FBI Director Kash Patel on Friday morning confirmed that the FBI is leaving its Washington headquarters, known as the J. Edgar Hoover Building, due to safety reasons, and that about 1,500 FBI employees will be relocated to locations around the United States.
“I didn’t know I was going to do this, but I’m going to announce it on your show anyway: This FBI is leaving the Hoover Building,” Patel said. “Because this building is unsafe for our workforce. We want the American men and women to know, if you’re going to come work at the premier law enforcement agency in the world, we’re going to give you a building that’s commensurate with that, and that’s not this place.”
The FBI also said he wants to lower the number of FBI employees in Washington and move them to work in other jurisdictions.
“Look, the FBI has 38,000 when we’re fully manned, which we’re not,” Patel told Fox News on Friday. “In the national capital region, in the 50-mile radius around Washington, D.C., there were 11,000 FBI employees. That’s like a third of the workforce.
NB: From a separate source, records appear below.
GAMptspp: D-glucosamine transport via PEP:Pyr PTS (periplasm) | D-Glucosamine [periplasm] + Phosphoenolpyruvate [cytosol] => D-Glucosamine 6-phosphate [cytosol] + Pyruvate [cytosol] | several | - | manX and manY and manZ and ptsH and ptsI | -
L_LACt2rpp: L-lactate reversible transport via proton symport (periplasm) | H+ [periplasm] + L-Lactate [periplasm] <=> H+ [cytosol] + L-Lactate [cytosol] | several | - | yghK | -
LEUabcpp: L-leucine transport via ABC system (periplasm) | ATP [cytosol] + H2O [cytosol] + L-Leucine [periplasm] => ADP [cytosol] + H+ [cytosol] + L-Leucine [cytosol] + Phosphate [cytosol] | several | - | (livF and livG and livH and livJ and livM) or (livF and livG and livH and livK and livM) | -
LEUt2rpp: L-leucine reversible transport via proton symport (periplasm) | H+ [periplasm] + L-Leucine [periplasm] <=> H+ [cytosol] + L-Leucine [cytosol] | several | - | brnQ | -
LIPOt2pp: Lipoate transport via proton symport (periplasm) | H+ [periplasm] + Lipoate [periplasm] => H+ [cytosol] + Lipoate [cytosol] | several | - | - | -
MALTTTRabcpp: Maltotetraose transport via ABC system (periplasm) | ATP [cytosol] + H2O [cytosol] + Maltotetraose [periplasm] => ADP [cytosol] + H+ [cytosol] + Maltotetraose [cytosol] + Phosphate [cytosol] | several | 3.6.3 | malE and malF and malG and malK | -
METSOX2abcpp: L-methionine R-oxide transport via ABC system (periplasm) | ATP [cytosol] + H2O [cytosol] + L-methionine-R-sulfoxide [periplasm] => ADP [cytosol] + H+ [cytosol] + L-methionine-R-sulfoxide [cytosol] + Phosphate [cytosol] | several | - | - | -
MALTabcpp: Maltose transport via ABC system (periplasm) | ATP [cytosol] + H2O [cytosol] + Maltose [periplasm] => ADP [cytosol] + H+ [cytosol] + Maltose [cytosol] + Phosphate [cytosol] | several | 3.6.3.19 | malE and malF and malG and malK | -
MALTptspp: Maltose transport via PEP:Pyr PTS (periplasm) | Maltose [periplasm] + Phosphoenolpyruvate [cytosol] => Maltose 6'-phosphate [cytosol] + Pyruvate [cytosol] | several | - | crr and malX and ptsH and ptsI | -
METabcpp: L-methionine transport via ABC system (periplasm) | ATP [cytosol] + H2O [cytosol] + L-Methionine [periplasm] => ADP [cytosol] + H+ [cytosol] + L-Methionine [cytosol] + Phosphate [cytosol] | several | - | metI and metN and metQ | -
LYXt2pp: L-Lyxose transport via proton symport (periplasm) | H+ [periplasm] + L-Lyxose [periplasm] => H+ [cytosol] + L-Lyxose [cytosol] | several | - | rhaT | -
MALDt2_2pp: D-Malate transport via proton symport (2 H) (periplasm) | 2 H+ [periplasm] + D-Malate [periplasm] => 2 H+ [cytosol] + D-Malate [cytosol] | several | - | dctA | -
MALTHXabcpp: Maltohexaose transport via ABC system (periplasm) | ATP [cytosol] + H2O [cytosol] + Maltohexaose [periplasm] => ADP [cytosol] + H+ [cytosol] + Maltohexaose [cytosol] + Phosphate [cytosol] | several | - | malE and malF and malG and malK | -
MALTPTabcpp: Maltopentaose transport via ABC system (periplasm) | ATP [cytosol] + H2O [cytosol] + Maltopentaose [periplasm] => ADP [cytosol] + H+ [cytosol] + Maltopentaose [cytosol] + Phosphate [cytosol] | several | - | malE and malF and malG and malK | -
MALTTRabcpp: Maltotriose transport via ABC system (periplasm) | ATP [cytosol] + H2O [cytosol] + Maltotriose [periplasm] => ADP [cytosol] + H+ [cytosol] + Maltotriose [cytosol] + Phosphate [cytosol] | several | 3.6.3 | malE and malF and malG and malK | -
MAN6Pt6_2pp: Mannose-6-phosphate transport via phosphate antiport (periplasm) | D-Mannose 6-phosphate [periplasm] + 2 Phosphate [cytosol] => D-Mannose 6-phosphate [cytosol] + 2 Phosphate [periplasm] | several | - | uhpT | -
MNLptspp: Mannitol transport via PEP:Pyr PTS (periplasm) | D-Mannitol [periplasm] + Phosphoenolpyruvate [cytosol] => D-Mannitol 1-phosphate [cytosol] + Pyruvate [cytosol] | several | - | mtlA and ptsH and ptsI | -
MSO3abcpp: Methanesulfonate transport via ABC system (periplasm) | ATP [cytosol] + H2O [cytosol] + Methanesulfonate [periplasm] => ADP [cytosol] + H+ [cytosol] + Methanesulfonate [cytosol] + Phosphate [cytosol] | several | - | ssuA and ssuB and ssuC | -
MNt2pp: Manganese (Mn+2) transport in via proton symport (periplasm) | H+ [periplasm] + Manganese [periplasm] => H+ [cytosol] + Manganese [cytosol] | several | - | mntH | -
MANptspp: D-mannose transport via PEP:Pyr PTS (periplasm) | D-Mannose [periplasm] + Phosphoenolpyruvate [cytosol] => D-Mannose 6-phosphate [cytosol] + Pyruvate [cytosol] | several | - | manX and manY and manZ and ptsH and ptsI | -
NACtpp: Nicotinic acid uptake (periplasm) | Nicotinate [periplasm] => Nicotinate [cytosol] | several | - | - | -
PE161abcpp: Phosphatidylethanolamine transport via ABC system (n-C16:1, periplasm) | ATP [cytosol] + H2O [cytosol] + Phosphatidylethanolamine (dihexadec-9enoyl, n-C16:1) [cytosol] => ADP [cytosol] + H+ [cytosol] + Phosphatidylethanolamine (dihexadec-9enoyl, n-C16:1) [periplasm] + Phosphate [cytosol] | several | - | msbA | -
NMNPtpp: NMN permease (periplasm) | NMN [periplasm] => NMN [cytosol] | several | - | pnuC | -
NMNt7pp: NMN transport via NMN glycohydrolase (periplasm) | H2O [cytosol] + NMN [periplasm] => H+ [cytosol] + Nicotinamide [cytosol] + Alpha-D-Ribose 5-phosphate [cytosol] | several | 3.2.2.14 | - | -
OROTt2_2pp: Orotate transport via proton symport (2 H) (periplasm) | 2 H+ [periplasm] + Orotate [periplasm] => 2 H+ [cytosol] + Orotate [cytosol] | several | - | dctA | -
PA120abcpp: Phosphatidate transport via ABC system (n-C12:0, periplasm) | ATP [cytosol] + H2O [cytosol] + 1,2-didodecanoyl-sn-glycerol 3-phosphate [cytosol] => ADP [cytosol] + H+ [cytosol] + 1,2-didodecanoyl-sn-glycerol 3-phosphate [periplasm] + Phosphate [cytosol] | several | - | msbA | -
PA140abcpp: Phosphatidate transport via ABC system (n-C14:0, periplasm) | ATP [cytosol] + H2O [cytosol] + 1,2-ditetradecanoyl-sn-glycerol 3-phosphate [cytosol] => ADP [cytosol] + H+ [cytosol] + 1,2-ditetradecanoyl-sn-glycerol 3-phosphate [periplasm] + Phosphate [cytosol] | several | - | msbA | -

A third of the crime doesn’t happen here, so we’re taking 1,500 of those folks and moving them out.”
Patel said that every state will be getting more FBI agents because it will “inspire folks in America to become intel analysts and agents and say, ‘We want to work at the FBI because we want to fight violent crime and we want to be sent out into the country to do it.’”
“In the next three, six, [and] nine months, we’re going to be doing that hard,” he said.
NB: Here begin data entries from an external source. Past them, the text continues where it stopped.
MNXR152702: acyl-CoA hydrolase

Reaction: CoA + 4-acetoxyphenol = 4-hydroxyphenylacetyl-CoA + H2O
Mass and charge balanced.
Compounds:
- CoA (MNXM727276; chebi:57287), C21H32N7O16P3S, charge -4, SMILES CC(C)(COP(=O)([O-])OP(=O)([O-])OC[C@H]1O[C@@H](N2C=NC3=C2N=CN=C3N)[C@H](O)[C@@H]1OP(=O)([O-])[O-])[C@@H](O)C(=O)NCCC(=O)NCCS
- 4-acetoxyphenol (MNXM735207; chebi:31128), C8H8O3, charge 0, SMILES CC(=O)OC1=CC=C(O)C=C1
- 4-hydroxyphenylacetyl-CoA (MNXM735077; chebi:189557), C29H38N7O18P3S, charge -4, SMILES CC(C)(COP(=O)([O-])OP(=O)([O-])OC[C@H]1O[C@@H](N2C=NC3=C2N=CN=C3N)[C@H](O)[C@@H]1OP(=O)([O-])[O-])[C@@H](O)C(=O)NCCC(=O)NCCSC(=O)CC1=CC=C(O)C=C1
- H2O (WATER; mnx:WATER), H2O, charge 0, SMILES [H]O[H]
EC numbers: 3.1.2; 3.1.2.20 (acyl-CoA hydrolase)

The same reaction in each source database:
- SABIO-RK 12803: H2O + 4-Hydroxyphenylacetyl-CoA = Coenzyme A + 4-Hydroxyphenylacetate
protein S-nitrosylation and denitrosylation (MetaCyc pathway; reactions matched in BKMS-react)

1. [protein]-L-cysteine + nitric oxide + dioxygen = [protein] 3-nitrosothio-L-alanine + superoxide + H+
   enzyme: no enzyme assigned
   note: Research indicates that a principal target of cellular NO is the thiol group of Cys in peptides and proteins |CITS: [15688001]|. In general, cysteine thiols (Cys-SH) can undergo a range of nitric oxide (NO)-dependent electrophilic and oxidative modifications as well as NO-independent oxidation by reactive oxygen species (ROS). These modifications consist of a progression from S-nitrosylation to sulfenic acid (SOH)/disulfide (SS), to sulfinic acid (SO2-), and irreversibly to sulfonic acid (SO3-).  The exact mechanism of the reaction is not well known. It may proceed through the formation of a radical intermediate in the presence of an electron acceptor (for example, O2 reduced to superoxide, a nitrite radical reduced to nitrite, or NAD+ reduced to an NAD radical |CITS: [9006926]|. It has also been suggested that that cytochrome c is a mediator of S-nitrosation in biological systems |CITS: [19879353]|.; natural substrates, protein
   ids: MetaCyc RXN-17880
2. S-(hydroxysulfenamide)glutathione + NAD+ = S-nitrosoglutathione + NADH + H+
   enzyme: S-(hydroxymethyl)glutathione dehydrogenase (EC 1.1.1.284) [Homo sapiens ADH5; Mus musculus Adh5; Saccharomyces cerevisiae S288C SFA1; Escherichia coli K-12 frmA; Arabidopsis thaliana ADH2]
   note: natural substrates
   ids: MetaCyc RXN-17884
3. S-(hydroxysulfenamide)glutathione + glutathione = glutathione disulfide + hydroxylamine
   enzyme: no enzyme assigned
   note: natural substrates
   ids: MetaCyc RXN-17886
4. [protein] 3-nitrosothio-L-alanine + glutathione = [protein]-L-cysteine + S-nitrosoglutathione
   enzyme: no enzyme assigned
   note: natural substrates, protein
   ids: MetaCyc RXN-17887
5. NH3 + NAD+ + H2O = hydroxylamine + NADH + H+
   enzyme: hydroxylamine reductase (NADH) (EC 1.7.1.10); nitrite reductase [NAD(P)H] (EC 1.7.1.4) [Bacillus subtilis subsp. subtilis str. 168 nasD, nasE]; hydroxylamine reductase (EC 1.7.99.1) [Escherichia coli K-12 hcp]
   note: not using NADH directly, but electron-transferring (ec 1.7.99.1, see R00284); natural substrates
   ids: KEGG R00143; MetaCyc HYDROXYLAMINE-REDUCTASE-NADH-RXN; BRENDA BR36990
Gene names in square brackets are Swiss-Prot proteins with that EC number.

Patel did not provide more details regarding the safety concerns around the Hoover building.
But at the time, the General Services Administration (GSA) said it “has decided to limit investments in the Hoover Building to those necessary to protect health and safety and keep building systems functioning while GSA assesses the FBI’s facility needs. This decision increases the potential for building system failures and disruption to the FBI’s operations.”
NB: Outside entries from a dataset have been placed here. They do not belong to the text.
Pathway figure: Research progress on the therapeutic effects of effective components of traditional Chinese medicine in the treatment of gastric cancer precursors through modulation of multiple signaling pathways
Paper: Research progress on the therapeutic effects of effective components of traditional Chinese medicine in the treatment of gastric cancer precursors through modulation of multiple signaling pathways. Lichao Han, et al. Front Oncol. 2025;15(NA). PMC12127168, F3
Automatic matches of the figure's words to Homo sapiens gene names (unchecked): ZNRF3, APC, CTNNB1

Caption: The interaction of key factors upstream and downstream in the Wnt/β-catenin signaling pathway
Curated chemical-gene interactions, Comparative Toxicogenomics Database
Organism: Gallus gallus

Interactions in context:
- [fumonisin B1 co-treated with the compound co-treated with T-2 Toxin co-treated with deoxynivalenol co-treated with 3-acetyldeoxynivalenol co-treated with 15-acetyldeoxynivalenol] affects the expression of AHR1A mRNA (PMID 38092155)
- [fumonisin B1 co-treated with the compound co-treated with T-2 Toxin co-treated with deoxynivalenol co-treated with 3-acetyldeoxynivalenol co-treated with 15-acetyldeoxynivalenol] affects the expression of AHRR mRNA (PMID 38092155)
- [T-2 Toxin co-treated with the compound] results in decreased activity of ALT protein (PMID 26683309)
- [the compound co-treated with T-2 Toxin] results in increased expression of BAX mRNA (PMID 25296281)
- Bentonite promotes the reaction [[the compound co-treated with T-2 Toxin] results in increased expression of BCL2 mRNA] (PMID 25296281)
- [the compound co-treated with T-2 Toxin] results in increased expression of BCL2 mRNA (PMID 25296281)
- Bentonite inhibits the reaction [[the compound co-treated with T-2 Toxin] results in increased expression of CASP3 mRNA] (PMID 25296281)
- [the compound co-treated with T-2 Toxin] results in increased expression of CASP3 mRNA (PMID 25296281)
- Bentonite inhibits the reaction [[the compound co-treated with T-2 Toxin] results in increased expression of CASP7 mRNA] (PMID 25296281)
- [the compound co-treated with T-2 Toxin] results in increased expression of CASP7 mRNA (PMID 25296281)
- Bentonite inhibits the reaction [[the compound co-treated with T-2 Toxin] results in increased expression of CASP9 mRNA] (PMID 25296281)
- [the compound co-treated with T-2 Toxin] results in increased expression of CASP9 mRNA (PMID 25296281)
- Selenomethionine affects the reaction [[T-2 Toxin co-treated with the compound] results in increased expression of CAT mRNA] (PMID 30261313)
- Selenomethionine promotes the reaction [[T-2 Toxin co-treated with the compound] results in increased activity of CAT protein] (PMID 30261313)
- [T-2 Toxin co-treated with the compound] results in increased activity of CAT protein (PMID 26683309, 30261313)
- [T-2 Toxin co-treated with the compound] results in increased expression of CAT mRNA (PMID 26683309, 30261313)
- [fumonisin B1 co-treated with the compound co-treated with T-2 Toxin co-treated with deoxynivalenol co-treated with 3-acetyldeoxynivalenol co-treated with 15-acetyldeoxynivalenol] affects the expression of CYP1A2 mRNA (PMID 38092155)
- Bentonite inhibits the reaction [[the compound co-treated with T-2 Toxin] results in increased activity of GPT protein] (PMID 25296281)
- [the compound co-treated with T-2 Toxin] results in increased activity of GPT protein (PMID 25296281)
- [T-2 Toxin co-treated with the compound] results in increased expression of GPX1 mRNA (PMID 26683309)
- [fumonisin B1 co-treated with the compound co-treated with T-2 Toxin co-treated with deoxynivalenol co-treated with 3-acetyldeoxynivalenol co-treated with 15-acetyldeoxynivalenol] results in increased expression of GPX3 mRNA (PMID 38092155)
- [fumonisin B1 co-treated with the compound co-treated with T-2 Toxin co-treated with deoxynivalenol co-treated with 3-acetyldeoxynivalenol co-treated with 15-acetyldeoxynivalenol] results in increased expression of GPX4 mRNA (PMID 38092155)
- [fumonisin B1 co-treated with the compound co-treated with T-2 Toxin co-treated with deoxynivalenol co-treated with 3-acetyldeoxynivalenol co-treated with 15-acetyldeoxynivalenol] results in increased expression of GSR mRNA (PMID 38092155)
- [fumonisin B1 co-treated with the compound co-treated with T-2 Toxin co-treated with deoxynivalenol co-treated with 3-acetyldeoxynivalenol co-treated with 15-acetyldeoxynivalenol] results in increased expression of GSS mRNA (PMID 38092155)
- [T-2 Toxin co-treated with the compound] results in increased expression of GSTA3 mRNA (PMID 26683309)
- [fumonisin B1 co-treated with the compound co-treated with T-2 Toxin co-treated with deoxynivalenol co-treated with 3-acetyldeoxynivalenol co-treated with 15-acetyldeoxynivalenol] affects the expression of HSP90AA1 mRNA (PMID 38092155)
- [fumonisin B1 co-treated with the compound co-treated with T-2 Toxin co-treated with deoxynivalenol co-treated with 3-acetyldeoxynivalenol co-treated with 15-acetyldeoxynivalenol] affects the expression of KEAP1 mRNA (PMID 38092155)
- [fumonisin B1 co-treated with the compound co-treated with T-2 Toxin co-treated with deoxynivalenol co-treated with 3-acetyldeoxynivalenol co-treated with 15-acetyldeoxynivalenol] affects the expression of NFE2L2 mRNA (PMID 38092155)
- [fumonisin B1 co-treated with the compound co-treated with T-2 Toxin co-treated with deoxynivalenol co-treated with 3-acetyldeoxynivalenol co-treated with 15-acetyldeoxynivalenol] affects the expression of NFKB1 mRNA (PMID 38092155)
- [T-2 Toxin co-treated with the compound] results in increased expression of SOD2 mRNA (PMID 26683309)
- Bentonite inhibits the reaction [[the compound co-treated with T-2 Toxin] results in increased expression of TP53 mRNA] (PMID 25296281)
- [the compound co-treated with T-2 Toxin] results in increased expression of TP53 mRNA (PMID 25296281)

Effects on cell and tissue processes:
- [T-2 Toxin co-treated with the compound] results in increased cell death, in Hepatocytes, Cells, Cultured (PMID 26683309)
- Selenomethionine affects the reaction [[T-2 Toxin co-treated with the compound] affects cell growth], in Hepatocytes, Cells, Cultured (PMID 30261313)
- [T-2 Toxin co-treated with the compound] affects cell growth, in Hepatocytes, Cells, Cultured (PMID 30261313)
- Selenomethionine inhibits the reaction [[T-2 Toxin co-treated with the compound] results in decreased glutathione biosynthetic process], in Hepatocytes, Cells, Cultured (PMID 30261313)
- [T-2 Toxin co-treated with the compound] results in decreased glutathione biosynthetic process, in Hepatocytes, Cells, Cultured (PMID 30261313)
- [T-2 Toxin co-treated with the compound] results in increased glutathione biosynthetic process, in Hepatocytes, Cells, Cultured (PMID 26683309)
- Selenomethionine promotes the reaction [[T-2 Toxin co-treated with the compound] results in increased glutathione peroxidase activity], in Hepatocytes, Cells, Cultured (PMID 30261313)
- [T-2 Toxin co-treated with the compound] results in increased glutathione peroxidase activity, in Hepatocytes, Cells, Cultured (PMID 26683309, 30261313)
- Selenomethionine inhibits the reaction [[T-2 Toxin co-treated with the compound] results in increased lipid catabolic process], in Hepatocytes, Cells, Cultured (PMID 30261313)
- [T-2 Toxin co-treated with the compound] results in increased lipid catabolic process, in Hepatocytes, Cells, Cultured (PMID 30261313)
- Selenomethionine inhibits the reaction [[T-2 Toxin co-treated with the compound] results in decreased plasma membrane organization], in Hepatocytes, Cells, Cultured (PMID 30261313)
- [T-2 Toxin co-treated with the compound] results in decreased plasma membrane organization, in Hepatocytes, Cells, Cultured (PMID 30261313)
- Selenomethionine inhibits the reaction [[T-2 Toxin co-treated with the compound] results in increased reactive oxygen species biosynthetic process], in Hepatocytes, Cells, Cultured (PMID 30261313)
- [T-2 Toxin co-treated with the compound] results in increased reactive oxygen species biosynthetic process, in Hepatocytes, Cells, Cultured (PMID 26683309, 30261313)
- Selenomethionine promotes the reaction [[T-2 Toxin co-treated with the compound] results in increased superoxide dismutase activity], in Hepatocytes, Cells, Cultured (PMID 30261313)
- [T-2 Toxin co-treated with the compound] results in increased superoxide dismutase activity, in Hepatocytes, Cells, Cultured (PMID 26683309, 30261313)

Compound: HT-2 toxin (MeSH C012351)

Earlier this year, President Donald Trump said he would halt plans to relocate the FBI’s headquarters from Washington to Maryland.
“They were going to build an FBI headquarters three hours away in Maryland, a liberal state, but that has no bearing on what I’m about to say,” Trump told reporters at a White House news conference in March. “But we’re going to stop it, not going to let that happen.”
Trump then previewed a plan to construct another FBI building next to the Hoover building, which he said at the time “would have been the right place because the FBI and the DOJ [Department of Justice] have to be near each other.”
The desire to move the FBI headquarters has been suggested by Patel for months. About a year before he was confirmed as FBI director, he said that he would “shut down the FBI Hoover building on Day 1” and re-open it as a “museum of the deep state.”